I can’t quite believe I’m doing this and I’m really not sure why I’m doing it either. A VERY large part of the reason can be attributed to PastaQueen and Dietgirl and how much I am addicted to their blogs! I guess I thought just maybe I can do it too…. I’m not for a minute suggesting I could ever be anywhere near as entertaining or witty etc as them. I think I just want to see for myself if I have something to say – something even a teeny bit worth while or interesting. Or just something that someone else out there relates to.

Hmmm….. groundbreaking stuff eh – I don’t think so.

It’s probably obvious, given the two blogs mentioned above, that I am trying to lose weight. I’m not alone in that respect but it’s still a very lonely place to be.
Ha ha, I just remembered what my blog address is – duh. It was probably obvious from that where this is all going. Yes – I am mad around food. I have at this stage come to realise that I’m an emotional eater – out of boredom, happiness, sadness, stress, procrastination, guilt, as a reward and on and on…… I know what the right foods are, what I should be doing but I don’t do it! Sometimes I do but many, many, many times I don’t.
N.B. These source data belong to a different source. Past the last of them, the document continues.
One subsystem of KBase model GCF_000093065.1, a genome-scale metabolic model of Candidatus Riesia pediculicola USDA: 5 reactions and 5 genes.
The model file names no subsystems; reactions are grouped by the subsystem or pathway that their identifiers have in BiGG, VMH, KEGG or MetaCyc.

reaction | equation | compartment | EC | gene rule | PMID
sedoheptulose-7-phosphate:D-glyceraldehyde-3-phosphate glyceronetransferase | Glyceraldehyde3-phosphate + Sedoheptulose7-phosphate <-> D-fructose-6-phosphate + D-Erythrose4-phosphate | cytosol | 2.2.1.2 | RIEPE_RS02355 | -
Sedoheptulose-7-phosphate:D-glyceraldehyde-3-phosphate glycolaldehyde transferase | Glyceraldehyde3-phosphate + Sedoheptulose7-phosphate <-> ribose-5-phosphate + D-Xylulose5-phosphate | cytosol | 2.2.1.1 | RIEPE_RS00915 | -
D-ribose-5-phosphate aldose-ketose-isomerase | ribose-5-phosphate <-> D-Ribulose5-phosphate | cytosol | 5.3.1.6 | RIEPE_RS00480 | -
D-Ribulose-5-phosphate 3-epimerase | D-Ribulose5-phosphate <-> D-Xylulose5-phosphate | cytosol | 5.1.3.1 | RIEPE_RS02305 | -
ATP:D-ribose-5-phosphate diphosphotransferase | ATP + ribose-5-phosphate <-> AMP + H+ + PRPP | cytosol | 2.7.6.1 | RIEPE_RS02010 | -

Genes: RIEPE_RS00480, RIEPE_RS02305, RIEPE_RS02355, RIEPE_RS02010, RIEPE_RS00915

Subsystem: Pentose phosphate pathway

Now I don’t have a huge amount to lose compared to others – I know that. If I could get about 33lbs off and maintain that, I would be very, very happy. The maintain bit needs to be stressed because over the last about 10 years I have lost and put up those 30 odd lbs countless times and it just has to stop. I am at my heaviest ever now and damn it I’m not happy.

I also feel guilty talking about it. I feel because I don’t have as much to lose compared to others I don’t deserve to go on about it and say how hard it is. I feel like people would say “huh, is that all you need to lose. What’s the big deal?”. But it is a big deal for me and it’s bloody hard too!

I’m ranting now so I think I’ll shut up.